Exercise details |
Your job with the data below is to output exactly the lines from the one holding "Organism: Mus musculus" down to the one holding "- Bcl2l11 (BCL2", both included, and no others.

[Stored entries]
* * *
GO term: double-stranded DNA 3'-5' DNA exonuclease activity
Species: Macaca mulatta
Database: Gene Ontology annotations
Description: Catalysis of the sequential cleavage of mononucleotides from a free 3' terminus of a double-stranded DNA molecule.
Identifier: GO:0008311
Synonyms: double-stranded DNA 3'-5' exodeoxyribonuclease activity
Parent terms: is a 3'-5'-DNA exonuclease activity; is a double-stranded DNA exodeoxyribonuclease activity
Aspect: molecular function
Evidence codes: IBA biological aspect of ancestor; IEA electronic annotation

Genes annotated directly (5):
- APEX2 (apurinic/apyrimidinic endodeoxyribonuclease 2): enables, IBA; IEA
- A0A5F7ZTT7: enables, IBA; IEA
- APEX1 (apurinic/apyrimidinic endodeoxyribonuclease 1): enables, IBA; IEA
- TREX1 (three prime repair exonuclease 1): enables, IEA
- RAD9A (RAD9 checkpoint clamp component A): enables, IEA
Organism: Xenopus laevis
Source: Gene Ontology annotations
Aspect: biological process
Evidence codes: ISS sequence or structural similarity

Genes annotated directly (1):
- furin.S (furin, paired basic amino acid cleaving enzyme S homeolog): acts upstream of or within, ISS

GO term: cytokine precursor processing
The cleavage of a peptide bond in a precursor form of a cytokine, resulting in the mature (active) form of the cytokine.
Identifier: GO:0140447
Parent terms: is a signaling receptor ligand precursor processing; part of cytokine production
* * *
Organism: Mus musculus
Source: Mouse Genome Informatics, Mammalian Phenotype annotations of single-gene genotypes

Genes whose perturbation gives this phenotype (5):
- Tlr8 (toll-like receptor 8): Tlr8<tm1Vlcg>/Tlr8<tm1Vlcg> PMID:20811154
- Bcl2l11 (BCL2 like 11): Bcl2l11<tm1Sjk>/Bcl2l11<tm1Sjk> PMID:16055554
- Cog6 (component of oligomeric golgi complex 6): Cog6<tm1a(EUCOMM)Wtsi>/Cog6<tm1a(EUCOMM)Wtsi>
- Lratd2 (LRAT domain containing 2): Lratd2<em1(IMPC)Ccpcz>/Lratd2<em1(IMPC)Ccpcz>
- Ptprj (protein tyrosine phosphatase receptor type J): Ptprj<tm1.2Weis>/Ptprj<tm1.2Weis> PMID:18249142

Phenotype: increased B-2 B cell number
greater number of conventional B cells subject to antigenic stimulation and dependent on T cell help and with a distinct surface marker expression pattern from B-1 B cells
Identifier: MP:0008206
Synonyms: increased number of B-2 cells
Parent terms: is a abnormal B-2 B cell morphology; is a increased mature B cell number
* * *
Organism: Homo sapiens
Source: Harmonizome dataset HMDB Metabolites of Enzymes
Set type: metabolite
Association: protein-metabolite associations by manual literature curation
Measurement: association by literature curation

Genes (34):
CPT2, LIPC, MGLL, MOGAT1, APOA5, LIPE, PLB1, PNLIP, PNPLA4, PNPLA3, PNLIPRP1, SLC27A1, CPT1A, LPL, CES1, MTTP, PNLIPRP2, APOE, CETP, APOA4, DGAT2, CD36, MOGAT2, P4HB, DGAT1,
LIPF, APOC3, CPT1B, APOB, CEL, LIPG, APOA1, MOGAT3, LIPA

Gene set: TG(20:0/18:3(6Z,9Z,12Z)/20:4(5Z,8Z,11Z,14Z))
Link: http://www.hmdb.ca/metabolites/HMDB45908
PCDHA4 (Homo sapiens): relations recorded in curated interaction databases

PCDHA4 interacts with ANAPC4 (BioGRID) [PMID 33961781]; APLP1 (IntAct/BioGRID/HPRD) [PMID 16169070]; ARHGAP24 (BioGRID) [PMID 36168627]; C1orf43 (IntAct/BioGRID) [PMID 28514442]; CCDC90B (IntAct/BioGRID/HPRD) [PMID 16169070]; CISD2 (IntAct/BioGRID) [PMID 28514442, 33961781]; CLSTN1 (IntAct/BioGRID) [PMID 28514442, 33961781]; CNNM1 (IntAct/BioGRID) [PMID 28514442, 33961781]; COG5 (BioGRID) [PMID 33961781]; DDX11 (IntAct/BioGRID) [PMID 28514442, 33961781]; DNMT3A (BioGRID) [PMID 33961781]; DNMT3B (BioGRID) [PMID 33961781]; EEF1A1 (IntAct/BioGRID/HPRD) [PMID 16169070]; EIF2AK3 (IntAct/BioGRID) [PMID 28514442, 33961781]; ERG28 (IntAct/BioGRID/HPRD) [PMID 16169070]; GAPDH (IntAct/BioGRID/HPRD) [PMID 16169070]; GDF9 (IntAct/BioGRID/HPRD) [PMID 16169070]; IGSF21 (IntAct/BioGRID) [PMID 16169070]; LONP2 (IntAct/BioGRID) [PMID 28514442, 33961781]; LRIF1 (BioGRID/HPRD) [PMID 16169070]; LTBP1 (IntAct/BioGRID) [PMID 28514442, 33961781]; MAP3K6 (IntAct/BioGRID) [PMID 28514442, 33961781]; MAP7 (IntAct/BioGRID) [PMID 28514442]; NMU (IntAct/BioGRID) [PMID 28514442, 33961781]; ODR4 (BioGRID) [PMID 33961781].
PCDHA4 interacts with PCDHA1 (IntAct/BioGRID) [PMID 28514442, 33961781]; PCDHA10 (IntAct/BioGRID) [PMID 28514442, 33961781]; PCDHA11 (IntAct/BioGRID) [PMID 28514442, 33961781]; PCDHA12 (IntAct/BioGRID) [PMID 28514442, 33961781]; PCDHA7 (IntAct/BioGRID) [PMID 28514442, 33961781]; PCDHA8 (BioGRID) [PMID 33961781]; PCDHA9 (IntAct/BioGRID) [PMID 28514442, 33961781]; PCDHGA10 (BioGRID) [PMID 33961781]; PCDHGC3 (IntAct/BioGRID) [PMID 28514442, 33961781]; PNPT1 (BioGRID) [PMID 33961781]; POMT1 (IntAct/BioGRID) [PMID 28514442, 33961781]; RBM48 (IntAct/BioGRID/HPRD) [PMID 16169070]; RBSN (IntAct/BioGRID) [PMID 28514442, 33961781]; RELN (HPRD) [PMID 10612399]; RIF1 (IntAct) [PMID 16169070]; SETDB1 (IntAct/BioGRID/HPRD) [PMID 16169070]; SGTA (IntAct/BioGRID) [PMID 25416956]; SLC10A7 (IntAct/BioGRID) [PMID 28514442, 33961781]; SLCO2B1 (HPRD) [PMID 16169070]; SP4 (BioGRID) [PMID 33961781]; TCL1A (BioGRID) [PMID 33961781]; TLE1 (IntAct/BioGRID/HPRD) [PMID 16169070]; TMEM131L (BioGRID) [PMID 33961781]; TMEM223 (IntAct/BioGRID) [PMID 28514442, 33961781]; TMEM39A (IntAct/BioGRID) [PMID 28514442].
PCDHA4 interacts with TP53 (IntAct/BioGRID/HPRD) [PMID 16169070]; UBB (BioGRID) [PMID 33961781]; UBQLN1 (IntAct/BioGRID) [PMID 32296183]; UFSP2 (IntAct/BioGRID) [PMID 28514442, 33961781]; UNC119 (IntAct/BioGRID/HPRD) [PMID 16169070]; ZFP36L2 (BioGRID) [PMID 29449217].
* * *
Answer for this exercise |
Organism: Mus musculus
Source: Mouse Genome Informatics, Mammalian Phenotype annotations of single-gene genotypes

Genes whose perturbation gives this phenotype (5):
- Tlr8 (toll-like receptor 8): Tlr8<tm1Vlcg>/Tlr8<tm1Vlcg> PMID:20811154
- Bcl2l11 (BCL2 like 11): Bcl2l11<tm1Sjk>/Bcl2l11<tm1Sjk> PMID:16055554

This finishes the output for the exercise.